• Material provided:
☆ ☆ ☆
Gene set: cytidylyltransferase activity
Species: Homo sapiens
Database: Harmonizome dataset GO Molecular Function Annotations 2025
Description: Catalysis of the transfer of a cytidylyl group to an acceptor. (Gene Ontology, GO_0070567)
Link: http://amigo.geneontology.org/amigo/term/GO:0070567
Set type: molecular function
Association: gene-molecular function associations from curated gene annotations
Measurement: association by literature curation

Genes (9):
CHEK2, PCYT1B, TRNT1, CMAS, PCYT2, CRPPA, TAMM41, PCYT1A, CDS2
Organism: Homo sapiens
Source: TransmiR v3, ChIP-seq

Level 1: binding at a predicted promoter (6):
hsa-mir-10393, hsa-mir-12136, hsa-mir-4530, hsa-mir-6784, hsa-mir-6799, hsa-mir-760

Level 2: binding at a promoter supported by high-throughput data (4):
- hsa-mir-4485
- hsa-mir-4745
- hsa-mir-6755
- hsa-mir-6769a

Transcription factor: TRRAP (transformation/transcription domain associated protein)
☆ ☆ ☆
• Problem requirements:
Where a line in the listing above holds the string "binding", include it in your count, and answer with the number alone.

• Expected answer:
2